Depuis 2005, la préservation et la gestion durable des zones humides sont d’intérêt général (L211-1-1 du CE). En effet, les zones humides remplissent des fonctions au sein des écosystèmes dont les principales sont les suivantes :

  • fonctions hydrologiques : les zones humides agissent comme des éponges naturelles, permettant de stocker l’eau et de la restituer.
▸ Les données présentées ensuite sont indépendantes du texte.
A KEGG organism pathway
Organism: Asticcacaulis sp. MM231 (Prokaryotes > Bacteria > Alphaproteobacteria > Asticcacaulis)
Only part of this genome's gene assignments is listed here.

Reaction sequence 1
Step 1: L-Glutamate => 4-Aminobutanoate. Reaction R00261. No gene of this genome is placed on this step.
Step 2: 4-Aminobutanoate <=> Succinate semialdehyde. 4-Aminobutanoate + 2-Oxoglutarate <=> Succinate semialdehyde + L-Glutamate (R01648, EC 2.6.1.19). Catalysed by 4-aminobutyrate aminotransferase: puuE_2 (MMA231_03635); 4-aminobutyrate aminotransferase / (S)-3-amino-2-methylpropionate transaminase / 5-aminovalerate transaminase: puuE_1 (MMA231_00561).
Step 3: Succinate semialdehyde => Succinate. Succinate semialdehyde + NAD+ + H2O <=> Succinate + NADH + H+ (R00713, EC 1.2.1.16). Catalysed by succinate-semialdehyde dehydrogenase / glutarate-semialdehyde dehydrogenase: gabD_1 (MMA231_01532), gabD_2 (MMA231_03633), gabD1 (MMA231_03697). Alternatively: Succinate semialdehyde + NADP+ + H2O <=> Succinate + NADPH + H+ (R00714, EC 1.2.1.16, 1.2.1.79). Catalysed by succinate-semialdehyde dehydrogenase / glutarate-semialdehyde dehydrogenase: gabD_1, gabD_2, gabD1.

Reaction sequence 2
Step 1: Acetyl-CoA <=> Acetoacetyl-CoA. 2 Acetyl-CoA <=> CoA + Acetoacetyl-CoA (R00238, EC 2.3.1.9). Catalysed by acetyl-CoA C-acetyltransferase: phaA (MMA231_01064), thlA (MMA231_01493), fadA (MMA231_02431).
Step 2: Acetoacetyl-CoA + Acetyl-CoA => (S)-3-Hydroxy-3-methylglutaryl-CoA. Reaction R01978. No gene of this genome is placed on this step.
Step 3: (S)-3-Hydroxy-3-methylglutaryl-CoA => Acetoacetate + Acetyl-CoA. (S)-3-Hydroxy-3-methylglutaryl-CoA <=> Acetyl-CoA + Acetoacetate (R01360, EC 4.1.3.4). Catalysed by hydroxymethylglutaryl-CoA lyase: liuE (MMA231_00284).
Step 4: Acetoacetate <=> (R)-3-Hydroxybutanoate. (R)-3-Hydroxybutanoate + NAD+ <=> Acetoacetate + NADH + H+ (R01361, EC 1.1.1.30). Catalysed by 3-hydroxybutyrate dehydrogenase: bdhA (MMA231_00590).
Step 5: From the product of step 3: Acetoacetate => Acetone. Reaction R01366. No gene of this genome is placed on this step.

Further reactions
* Acetoacetate <=> Acetoacetyl-CoA. Succinyl-CoA + Acetoacetate <=> Succinate + Acetoacetyl-CoA (R00410, EC 2.8.3.5). Catalysed by 3-oxoacid CoA-transferase subunit A: scoA (MMA231_02298); 3-oxoacid CoA-transferase subunit B: scoB (MMA231_02299).
* Succinate <=> Fumarate. Quinone + Succinate <=> Hydroquinone + Fumarate (R02164, EC 1.3.5.1). Catalysed by succinate dehydrogenase flavoprotein subunit: sdhA (MMA231_00294); succinate dehydrogenase iron-sulfur subunit: sdhB (MMA231_00295).
* Pyruvate => (S)-2-Acetolactate. (S)-2-Acetolactate + CO2 <=> 2 Pyruvate (R00226, EC 2.2.1.6). Catalysed by acetolactate synthase I/II/III large subunit: ilvG_1 (MMA231_00663), ilvG_2 (MMA231_02742).
* Crotonoyl-CoA <=> (S)-3-Hydroxybutanoyl-CoA. (S)-3-Hydroxybutanoyl-CoA <=> Crotonoyl-CoA + H2O (R03026, EC 4.2.1.17). Catalysed by 3-hydroxyacyl-CoA dehydrogenase / enoyl-CoA hydratase / 3-hydroxybutyryl-CoA epimerase: fadJ (MMA231_02430).
* (S)-3-Hydroxybutanoyl-CoA <=> Acetoacetyl-CoA. (S)-3-Hydroxybutanoyl-CoA + NAD+ <=> Acetoacetyl-CoA + NADH + H+ (R01975, EC 1.1.1.35). Catalysed by 3-hydroxyacyl-CoA dehydrogenase / enoyl-CoA hydratase / 3-hydroxybutyryl-CoA epimerase: fadJ.
* (S)-3-Hydroxybutanoyl-CoA <=> Acetoacetyl-CoA. (S)-3-Hydroxybutanoyl-CoA + NADP+ <=> Acetoacetyl-CoA + NADPH + H+ (R01976, EC 1.1.1.157). Catalysed by 3-hydroxybutyryl-CoA dehydrogenase: mmgB (MMA231_00400).
* (S)-3-Hydroxybutanoyl-CoA <=> (R)-3-Hydroxybutanoyl-CoA (R03276, EC 5.1.2.3). Catalysed by 3-hydroxyacyl-CoA dehydrogenase / enoyl-CoA hydratase / 3-hydroxybutyryl-CoA epimerase: fadJ.
* (R)-3-Hydroxybutanoyl-CoA <=> Crotonoyl-CoA. (R)-3-Hydroxybutanoyl-CoA <=> Crotonoyl-CoA + H2O (R03027, EC 4.2.1.55). Catalysed by 3-hydroxybutyryl-CoA dehydratase: phaJ (MMA231_02613).

This pathway is Butanoate metabolism - Asticcacaulis sp. MM231.
KEGG pathway astm00650
Class: Metabolism > Carbohydrate metabolism
1307428.4 (emmamglass/Bacterial_Pathogens_GENRE_Database): Valine, leucine and isoleucine degradation
Organism: Fusobacterium nucleatum subsp. nucleatum ChDC F316
11 reactions and 7 genes.
The model file names no subsystems; reactions are grouped by the subsystem or pathway that their identifiers have in BiGG, VMH, KEGG or MetaCyc.

reaction | equation | compartment | EC | gene rule | PMID
(S)-Methylmalonate semialdehyde:NAD+ oxidoreductase | 3-Oxo-2-methylpropanoate + H2O + NAD ⇌ Methylmalonate + NADH + 2 H+ | cytosol | 1.2.1.3 | fhw:RN87_05310 | -
2-Methylbutanoyl-Coa:(Acceptor) Oxidoreductase | 2-Methylbutyryl-CoA + A ⇌ Tiglyl-CoA + AH2 | cytosol | 1.3.8.1, 1.3.99.12, 1.3.99.3 | fnu:FN1535 or fnu:FN0783 or fnu:FN1424 or psyt:DSAG12_01122 | -
2-methylpropanoyl-CoA:(acceptor) 2,3-oxidoreductase | Isobutyryl-CoA + A ⇌ Methacrylyl-CoA + AH2 | cytosol | 1.3.8.1, 1.3.99.-, 1.3.99.12 | fnu:FN1535 or fnu:FN0783 or fnu:FN1424 or psyt:DSAG12_01122 | -
Isovaleryl-Coa Dehydrogenase | Isovaleryl-CoA + FAD ⇌ Dimethylacryloyl-CoA + FADH2 | cytosol | 1.3.8.4, 1.3.99.10, 1.3.99.3 | psyt:DSAG12_01122 | -
3-Hydroxyisopentyl-CoA hydro-lyase | 3-Hydroxyisovaleryl-CoA ⇌ H2O + Dimethylacryloyl-CoA | cytosol | 4.2.1.17 | - | -
3-methyl-2-oxobutanoate dehydrogenase, 4-Methyl-2-oxopentanoate transforming | TPP + 4MOP + H+ ⇌ 3-Methyl-1-hydroxybutyl-TPP + CO2 | cytosol | 1.2.4.4 | sta:STHERM_c19760 or vbl:L21SP4_02476 | -
rxn07433 | Lipoamide + 3-Methyl-1-hydroxybutyl-TPP ⇌ S-(3-Methylbutanoyl)-dihydrolipoamide-E + TPP + H+ | cytosol | 1.2.4.4 | sta:STHERM_c19760 or vbl:L21SP4_02476 | -
rxn07435 | Lipoamide + 2-Methyl-1-hydroxybutyl-TPP ⇌ S-(2-Methylbutanoyl)-dihydrolipoamide-E + TPP + H+ | cytosol | 1.2.4.4 | sta:STHERM_c19760 or vbl:L21SP4_02476 | -
3-methyl-2-oxobutanoate dehydrogenase, 3-Methyl-2-oxopentanoate transforming | 3MOP + TPP + H+ ⇌ CO2 + 2-Methyl-1-hydroxybutyl-TPP | cytosol | 1.2.4.4 | sta:STHERM_c19760 or vbl:L21SP4_02476 | -
3-methyl-2-oxobutanoate dehydrogenase, 2-Methyl-1-hydroxypropyl-ThPP transforming | 2-Methyl-1-hydroxypropyl-TPP + Lipoamide ⇌ TPP + S-(2-Methylpropionyl)-dihydrolipoamide | cytosol | 1.2.4.4 | sta:STHERM_c19760 or vbl:L21SP4_02476 | -
3-methyl-2-oxobutanoate dehydrogenase | TPP + H+ + 3-Methyl-2-oxobutanoate ⇌ CO2 + 2-Methyl-1-hydroxypropyl-TPP | cytosol | 1.2.4.4 | sta:STHERM_c19760 or vbl:L21SP4_02476 | -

Elles ont ainsi un rôle à jouer dans la gestion des inondations ;
  • fonctions biogéochimiques : elles jouent un rôle de filtre naturel et participent à l’épuration des eaux qu’elles reçoivent, après une succession de réactions chimiques ;
  • fonctions habitats : ces milieux sont le siège d’une biodiversité riche, autant floristique que faunistique. De nombreuses espèces inféodées aux milieux humides y vivent, certaines espèces en ont besoin comme lieu de passage, de reproduction, de refuge ou de nourrissage. On peut noter que les zones humides abriteraient 35 % des espèces protégées menacées ou en danger d’extinction au niveau national. On peut citer le Liparis de Loesel, le Râle des Genêts, le Butor étoilé, la Pie-grièche grise ou les Odonates (libellules) qui font tous l’objet d’un plan national d’actions spécifique (retrouvez les Plans Nationaux d’actions sur le site du Ministère de la Transition Écologique et Solidaire).

Grâce à leurs fonctionnalités, les zones humides rendent de nombreux services à l’homme. Outre les services découlant des fonctions précédemment citées, les zones humides peuvent revêtir un enjeu économique et sociétal. Elles sont également des milieux productifs pour des activités agricoles (élevage, maraîchage…) de conchyliculture ou d’aquaculture. Participant à la signature paysagère d’un territoire, elles peuvent être valorisées pour un usage touristique ou de loisir (randonnée, pêche, chasse) ou encore être des supports pédagogiques pour la sensibilisation aux enjeux de protection de l’environnement.

Pour objectiver la valeur donnée à ces zones, une approche économique des fonctions, services et usages peut être tentée pour représenter la complexe réalité. Une étude réalisée sous maîtrise d’ouvrage Agence de l’Eau Artois-Picardie a été menée sur un échantillon de 4 sites humides et conclut sur l’existence d’une valeur économique non négligeable de ces sites optimisée par la coexistence d’usages compatibles sur une même zone.